Two independent ORF swap and multiple HMG box swap strains have been created. A. nidulans UI461 (yA2, pabaA1, pyroA4, argB2, matA(0)::AfargB, nku::bar) and UI 465 (yA2, pyrG89, pabaA1, matA(0)::AfargB, nku::bar) were used as the recipient strains. Plasmids: pmatAORF:SRYORF and ppyro were co-transformed into the UI461 strain. About 200 individual transformants that stably integrated the ppyro plasmid were recovered. All transformants were subsequently screened on YGMTV media for a non-conidiating phenotype indicative of arginine auxotrophy. Loss of arginine prototrophy indicates homologous recombination and a gene replacement event where the mat:SRYORF:mat fusion construct replaced the endogenous matA(0)::AfargB. Out of 200 transformants one argB- colony was isolated; transformant T52. Gene replacement and correct integration of matAORF: SRYORF construct was confirmed by Southern blot, PCR and DNA sequencing analysis (Supplementary Fig. 1). Arginine auxotrophy impairs sexual reproduction, therefore the transformant T52 was subsequently transformed with the pargB plasmid to confer arginine prototrophy. Several, independent single ascospore isolates were also derived from viable ascopspores produced by the original T52 argB+ strain. The ORF swap construct was also integrated ectopically into the UI465 strain carrying matA (0) at the resident location. Vector pmatHMGswap was used to create the HMG box swap strain by transforming UI465 strain. Routinely with all stains Southern blots, PCR and DNA sequencing were performed to identify and validate the transformants with a single copy of the plasmid integrated at pyrG. Multiple independent strains on different genetic backgrounds were determined for all constructs and tested.

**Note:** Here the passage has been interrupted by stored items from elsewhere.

Column: ADVS-8-2101458-s006.xlsx-S_Table_8_1_TCGA-Unnamed_182
Caption: Supporting Table 8.1  Click here for additional data file
Genes (643): ABAT, ABCA8, ABCB4, ABCC3, ABCF2, ABCG1, ABCG4, ADAMTS2, ADD3, ADH1B, ADRM1, AHI1, AHSA1, AIFM2, AKAP6, AKR1C2, AKR7A2, ALKBH8, ALOX15B, AMIGO1, ANKRD44, ANO1, APBA3, APLNR, APOC2, ARCN1, AREG, ARF1, ARHGAP11A, ARHGAP25, ARHGEF12, ARHGEF18, ARHGEF2, ARHGEF3, ARL4A, ARLN, ASAP1, ASB2, ASNSD1, ASRGL1, ASS1, ATAD2, ATAD5, ATF6, ATF6B, ATF7IP, ATM, ATP12A, ATP5F1A, ATP5MC2, ATP5ME, ATP6V0D1, ATP6V1G2, AVL9, B4GALT2, BAIAP2, BAMBI, BASP1, BCAN, BCOR, BIN1, BIRC5, BLM, BLTP3B, BLVRA, BNIP3, BUB1B, C12orf56, CALD1, CALM1, CAMK1D, CAST, CCDC71, CCDC78, CCL27, CCNB2, CCNE1, CCNG1, CCNL1, CCR2, CD300LG, CD37, CD7, CD81, CDC42EP3, CDCA7L, CDK12, CDK5R1, CDT1, CEACAM6, CEBPB, CEBPE, CEBPG, CELF2, CENPN, CEP57L1, CES2, CFTR, CGREF1, CHMP2B, CIAO2B, CIMAP3, CKAP2, CLEC2D, CLK2, CLMP, CLSTN2, CLTCL1, CNNM4, CNOT7, COA7, COL21A1, COL4A2, COL6A2, COL9A2, COX7B, CPEB1, CR2, CREBBP, CRKL, CS, CSRP1, CST3, CXCL8, CXCR2, CYB5A, CYBC1, CYC1, CYP27A1, DAPP1, DCAF16, DDT, DDX1, DDX3X, DGCR6, DHX9, DIPK1B, DIRAS2, DKK1, DLGAP4, DLGAP5, DNAJC2, DONSON, DTX4, DUSP1, DUSP16, DUSP6, DYNC1LI1, ECM1, EDN2, EDN3, EFEMP2, EIF2B4, EIF2S2, EIF3C, EIF4A2, EIF4E3, EIF4EBP1, EIF4EBP2, ELAPOR1, ELAVL2, ELF1, ELOC, EMC9, ENOX2, ENSA, EP300, EP400, ERCC3, ERG, ERVW-1, EWSR1, EXOSC9, EXTL3, F13A1, F9, FAAH, FAM13A, FAM171A1, FAM3A, FAM86B1, FANCI, FBXO44, FCER2, FCGBP, FGD2, FGF20, FGL2, FHL1, FIGNL1, FITM2, FLNA, FNBP1, FOXJ1, FOXP1, FTO, FZD5, GABARAPL1, GALNT2, GARRE1, GC, GCHFR, GEMIN5, GFRA1, GGH, GJB2, GLCCI1, GLIS2, GMDS, GMNN, GNG10, GNG8, GNL2, GOLGA5, GOT2, GPR26, GPRC5B, GPX1, GRK3, GTSE1, GUSB, H2AC18, H2AC25, H3C2, H3C4, HACD3, HAGH, HAPLN4, HAT1, HBB, HBEGF, HBG2, HDAC9, HELLS, HEMGN, HIBCH, HIC2, HIP1R, HK1, HLA-DMB, HLA-DPB1, HMGN3, HNRNPK, HOXD13, HPGDS, HS6ST3, HSD3B1, HSP90AB1, HSP90B1, HSPA4, HSPA9, HSPBP1, HSPD1, HSPH1, HTRA2, ICAM1, ICAM2, ICE1, ICMT, ICOSLG, IFNA2, IFNA7, IGF2, IGSF21, IHH, IL18BP, IL1B, IL4, ILDR1, INTS10, INTS12, INTS5, IRAK4, IRF1, ISCU, ITPKC, ITSN1, JAG1, KDM5B, KIAA1671, KIF23, KIR3DL3, KITLG, KLF9, KRAS, KRT19, KRT31, LAMA4, LAMA5, LARP1, LCK, LDHA, LETMD1, LGALS3BP, LHX1, LIF, LIMS1, LIN9, LOX, LPAR1, LRIF1, LY6E, MAGED1, MALSU1, MALT1, MAN1A1, MAOA, MAP2K5, MAP3K19, MARCKS, MATCAP2, MBD4, MBNL2, MCHR2, MCM4, MCM5, MCUB, MECOM, MED24, MED26, MED6, MEGF9, MEX3B, MFSD1, MFSD6L, MIA3, MIGA2, MLLT11, MPRIP, MRPL12, MRPS12, MT1X, MTCL1, MTERF3, MYO5B, NAA30, NAB2, NABP1, NARS1, NBR1, NCAPD3, NDST2, NDUFB7, NDUFC1, NELL2, NFE2, NIN, NLGN1, NME7, NOL3, NPY2R, NRGN, NUCKS1, NUDT11, OAF, OAS1, OBI1, OGT, OLFML2B, ONECUT1, OR4C16, OR4D10, OR51T1, OR5H1, OR8S1, OTULINL, P2RX4, P2RX5, P3H3, P4HA1, P4HTM, PAQR5, PBK, PCCB, PCNT, PDAP1, PDE3A, PDE4B, PDGFRA, PDIA2, PDLIM7, PDP1, PERP, PFDN1, PIK3R3, PINK1, PIRT, PKN2, PLCB4, PLCG1, PLEC, PLEKHH2, PLEKHO2, PLIN4, PLOD2, PLPP3, PLSCR4, PLXDC1, PNMA2, PNMA8A, POLA1, POLK, POU2AF1, PPP1CC, PPP1R1A, PPP2R2B, PPP2R5C, PPP4R1, PRDX1, PRKCA, PRKCG, PRKCQ, PRKD3, PRKDC, PRLR, PROS1, PROSER2, PROZ, PRPF40A, PRR11, PRR16, PRRX1, PSD3, PSMA3, PSMA7, PSMB2, PSMD2, PTAFR, PTGR2, PTPRG, PYCR1, RAB33A, RAB3IP, RAB6A, RAB8A, RAB8B, RABIF, RAD23B, RAD51AP1, RALGPS2, RANBP1, RAP1B, RAP1GAP, RASGEF1A, RASSF1, RBKS, RBM34, RBMS1, RBP2, RC3H2, RCAN2, RCC1, RER1, RESF1, RETREG1, RETSAT, RGS20, RGS4, RIMOC1, RMDN2, RMND5B, RNF125, RNF139, RNF149, RNF152, RNLS, RO60, ROCK1, RPL21, RPL36A, RPLP1, RPS27L, RPS6KA2, RRM1, RRS1, RSL24D1, RSPH6A, RUVBL1, SALL2, SCAF11, SCG3, SCN5A, SDHB, SDK2, SEMA6A, SEPHS1, SERINC5, SERPINA1, SERPINB12, SETDB2, SFTPA1, SGMS2, SH3BP5, SH3D19, SH3TC2, SHC3, SHISA2, SHISA5, SHMT1, SINHCAF, SIRPA, SLC10A6, SLC11A1, SLC11A2, SLC17A7, SLC1A1, SLC20A2, SLC25A12, SLC25A36, SLC26A7, SLC27A6, SLC29A1, SLC31A2, SLC35C1, SLC35D1, SLC35F5, SLC37A4, SLC38A1, SLC44A1, SLC4A1, SLC7A11, SLC9A3, SLCO4C1, SLFN12, SMAD1, SMAD4, SMAD7, SMC3, SMIM8, SNRNP70, SNRPB, SNRPE, SNX16, SNX7, SOD2, SP100, SPC25, SPEF1, SPINK2, SPRY2, SPTLC2, SRP14, SRP72, SRPX, SST, STAM2, STOML1, STRBP, SUCO, SULT2B1, SYNE2, SYNPO, SYT17, SYT9, TAAR6, TAC1, TAC3, TAPBP, TARS1, TCF12, TCFL5, TCP11L1, TELO2, TENM2, TEX2, TEX30, TFB1M, TFDP1, TGFB3, TH, THBS2, THNSL2, THRAP3, TIAM1, TIMM17A, TIPARP, TMEM163, TMEM26, TMEM37, TMEM94, TNC, TNFRSF10B, TNFRSF1B, TNFRSF6B, TNFSF4, TNNT2, TNS3, TOP2A, TOPBP1, TPM3, TPSAB1, TRAM2, TRAT1, TREM1, TRIM32, TRIO, TRMT11, TRPC6, TSC22D3, TSLP, TTBK2, TTLL1, TTLL4, TTN, TUBB6, TUFT1, TUT4, TVP23A, TXNIP, UBE2G1, UHRF1, ULK1, ULK2, UST, VAMP3, VCPKMT, VDR, VEGFA, VRK1, VWA8, WIPI2, WNT11, WNT6, WSB2, WWTR1, XAGE1B, XK, XPR1, YBX3, YRDC, YTHDF1, ZBTB16, ZBTB42, ZC2HC1A, ZC3HAV1L, ZDHHC5, ZKSCAN7, ZMYM4, ZMYM5, ZMYM6, ZNF165, ZNF432, ZSWIM6

Column: ADVS-8-2101458-s006.xlsx-S_Table_8_1_TCGA-Unnamed_183
Caption: Supporting Table 8.1  Click here for additional data file
Genes (633): AAK1, ABCA13, ABCA7, ABCC1, ABCC4, ABHD8, ACADM, ACBD5, ACOT6, ACOT7, ACTN2, ACTR1B, ACTR6, ADAMTS1, ADGRA2, ADH5, AFTPH, AGBL5, AGTR1, AHSG, AKAP12, ALDH1A2, ALDH3A2, AMOTL2, ANKRD13C, AP3B1, APAF1, APLP1, APOC4, APOE, AREG, ARF4, ARHGAP23, ARHGAP25, ARHGAP6, ARHGEF7, ARL3, ARL5A, ARMC1, ARPC5, ARRDC4, ASCC1, ATP11A, ATP5MG, ATP5PO, ATRAID, AVIL, B3GALNT1, B3GAT1, BAIAP2, BCAN, BCAP29, BCAS2, BMP4, BNC2, BOLA2, BTG4, BUB1B, C11orf68, C1QTNF12, CACNA1D, CACYBP, CALCOCO1, CALCOCO2, CALD1, CANX, CARNMT1, CASP10, CASR, CAT, CAVIN2, CCNA2, CCNL1, CCT4, CD3E, CD47, CD69, CD86, CD9, CDC25A, CDC42, CDC50B, CDK5R1, CDKL5, CDKN1A, CDKN2C, CDT1, CEACAM3, CEBPD, CEL, CELF2, CENPH, CENPQ, CEP350, CFH, CFLAR, CHD1, CHEK1, CHGB, CHKA, CHMP2A, CHPT1, CHRNA5, CHURC1, CIDEB, CLC, CLK2, CLTA, CMC2, CMC4, CNGA1, COL2A1, COL4A5, COL6A1, CPS1, CRISPLD2, CSE1L, CSF2RB, CTDNEP1, CTNNB1, CTNND1, CTSL, CXCL12, CYB561, CYB5R1, CYBA, CYP7B1, CYYR1, DAB2IP, DACH1, DCC, DCK, DCLK2, DCPS, DDB1, DDIT3, DDX11, DDX17, DDX24, DDX39A, DENND2D, DESI1, DGAT1, DHRS3, DLGAP5, DNAH2, DNAJB9, DNAJC15, DNAJC5, DNTTIP2, DPP3, DPYSL4, DSC2, DTX3, DUSP22, DYNC1I2, E2F1, EBI3, EBNA1BP2, ECHDC1, ECT2, EDNRA, EFEMP1, EFHC1, EGFL7, EIF2AK2, EIF2AK3, EIF3D, EIF3I, EIF4E, EIF4G3, EIF6, ELF5, EMP2, ENPP1, ERCC6L, EREG, ETNK2, ETV6, F2RL1, FABP1, FADS3, FAM110B, FAM114A2, FAM149B1, FAM174A, FAM9A, FANCE, FASN, FAT3, FBL, FBN1, FGF9, FGFBP2, FGFR4, FHDC1, FKBP14, FKBP5, FLT1, FMOD, FRYL, FSTL4, FTCD, GABRB1, GAS2, GEN1, GGA1, GINS1, GJA1, GMPR, GORAB, GOSR2, GPAA1, GPR12, GPR160, GRAMD4, GRB10, GREM1, GSTP1, GYPC, GZMH, H2AC16, H3-3B, H3C3, HADH, HECTD3, HEXB, HLA-DOA, HLA-DQA1, HM13, HNF1A, HNRNPD, HNRNPK, HNRNPR, HOMER1, HOPX, HOXA1, HPS1, HRAS, HRH1, HSD3B2, HSPB8, HSPE1, IDI1, IFIH1, IFITM3, IFNA1, IFNA4, IFNA8, IGLL1, IKZF1, IL16, IL1RN, IL3RA, ING3, IQSEC1, IRAG1, ITPR2, JAK3, JMJD6, JUNB, KALRN, KBTBD6, KIAA1191, KIF20A, KLF6, KLHL15, KLHL7, KLRG1, KNTC1, KRT14, LAMA3, LAPTM5, LCP2, LEFTY2, LEPR, LEPROT, LGMN, LHFPL7, LIFR, LIN7A, LMCD1, LMNA, LMNB1, LRRC36, LRRK1, LST1, LTB, LYPD3, MACC1, MAML3, MAPK13, MARCKS, MARVELD3, MATN2, MBD4, MCFD2, MCM3, MCM4, MCM5, MDM2, MED12, MED13, MEF2A, MEF2C, MET, METTL14, MFHAS1, MGLL, MID1, MKLN1, MKRN1, MMD, MMP13, MPZL1, MPZL2, MRC2, MRGPRX2, MRPL10, MRPL12, MRPL30, MRPL33, MRPL35, MT1E, MT3, MTA3, MTHFD1, MUSTN1, MYD88, MYL11, MYO5A, NADK2, NAPEPLD, NARF, NASP, NAT10, NAT2, NCBP2, NCF1, NCR2, NDUFA1, NDUFB1, NDUFS6, NFYC, NGFR, NPAS3, NPTX1, NPVF, NPY5R, NR0B2, NR1D1, NR3C2, NRROS, NT5C, NT5DC2, NT5E, NTF4, NTRK2, NUDT5, NUP54, OAZ1, OCLN, ODF2L, OGDHL, OLFM1, OR51A4, OR6S1, OR7D4, OSTF1, OTULINL, P2RX5, P2RX7, PAAF1, PACSIN2, PAMR1, PAPOLA, PAPPA, PAQR4, PARP4, PCDH11Y, PFDN4, PFDN6, PFKFB1, PGK1, PGRMC1, PHF5A, PHPT1, PICALM, PIM1, PITPNM2, PKM, PLA2G6, PLAGL2, PLD3, PLET1, PLOD1, PLPBP, PLSCR4, PMAIP1, PML, POLR3D, POMT2, PPM1D, PPP1R13B, PPP1R1B, PPP1R2, PPP2R2A, PPP3CA, PRC1, PRCP, PRDX6, PREX1, PRKDC, PROS1, PRR11, PRR16, PRR18, PRSS2, PSIP1, PSMA3, PSMB3, PTGS2, PTHLH, PTPN13, PTPRF, PWP1, QKI, RAB1B, RAB2A, RAB31, RAB5A, RAB6B, RAB8B, RABGAP1L, RACGAP1, RAD21, RALGAPB, RAMP1, RAPGEF3, RAPGEF6, RBAK, RBM14, RBMX, RBPMS2, RCC1L, RCC2, RCN2, RDH5, REEP6, RELB, RETREG1, RGS2, RGS4, RHBDF1, RHOG, RHOJ, RIT1, RNF11, RNF7, RPL14, RPL22, RPL23, RPL4, RPLP2, RPN2, RPS3A, RPS6KA3, RPS6KA6, RPS6KB1, RPS6KC1, RPSA, RRAGA, RTCA, RTN4R, RYBP, RYR1, S100A10, S100A4, S100A8, SCARB1, SDC2, SEC24C, SEH1L, SEL1L3, SELENOI, SELENOP, SEMA3C, SEPHS1, SERPINH1, SERTAD4, SESN2, SF3A3, SFTPA2, SH2B2, SH3GL2, SHISA4, SIM1, SIMC1, SIRT5, SIX6, SKIL, SLC16A3, SLC25A1, SLC25A27, SLC2A3, SLC35B2, SLC5A8, SLC9A5, SLC9B2, SLCO2A1, SLFN12L, SMAD3, SMC4, SNAI2, SNCA, SNTA1, SNTB1, SNURF, SOX13, SOX7, SPATS2L, SPC24, SPI1, SPIB, SPINK1, SPP1, SPRY2, SQOR, SQSTM1, SREBF1, SRP9, SRRM1, SRSF6, SSBP2, SSTR1, STEAP3, STIL, STK17A, STMN1, STOX2, SUMO1, SUPT16H, SURF1, SWSAP1, SYNC, SYNCRIP, SYT14, TACR1, TACR2, TAT, TBX6, TFAP2C, TGFB3, TGFBR3, THBD, THEM6, THOC3, TIAM2, TIMP2, TINAGL1, TIPE1, TM6SF2, TM9SF4, TMED10, TMEM176A, TMEM176B, TMEM223, TMEM263, TMEM68, TMPO, TNC, TNFAIP6, TNNI1, TNS3, TOB1, TPD52, TRA2B, TRNP1, TSPOAP1, TTC19, TTC27, TTLL13, TWF2, UBA3, UBA52, UBA7, UBALD1, UBL3, UBLCP1, UNC93B1, UNG, UNK, UPF2, UQCC4, UQCRB, USP25, UTP15, VARS1, VPS13D, VPS26A, VPS37A, VRK1, VWA5A, WAC, WARS1, WBP2, WDR54, WDR70, WDR81, WIF1, YAE1, YAP1, YBX3, YPEL5, YTHDF2, YWHAQ, ZBTB11, ZC3H11A, ZC3H3, ZFPL1, ZNF140, ZNF248, ZNF260, ZNF267, ZNF334, ZNF493, ZNF564, ZNF595, ZNF614, ZNF830, ZNHIT3, ZNRF1, ZWILCH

Analysis of the sexual phenotype.

Sexual development of wild type matA (A1153), matA(0)UI461and mat:hSRY:mat (UI470) was induced under standard culture condition as previously described[29,16]. Development of hülle cells, protocleistothecia and cleistothecia were monitored over a two week period. Viability of ascospore fruiting bodies were routinely measured by plating spores on agar plates, incubating and counting growing colonies.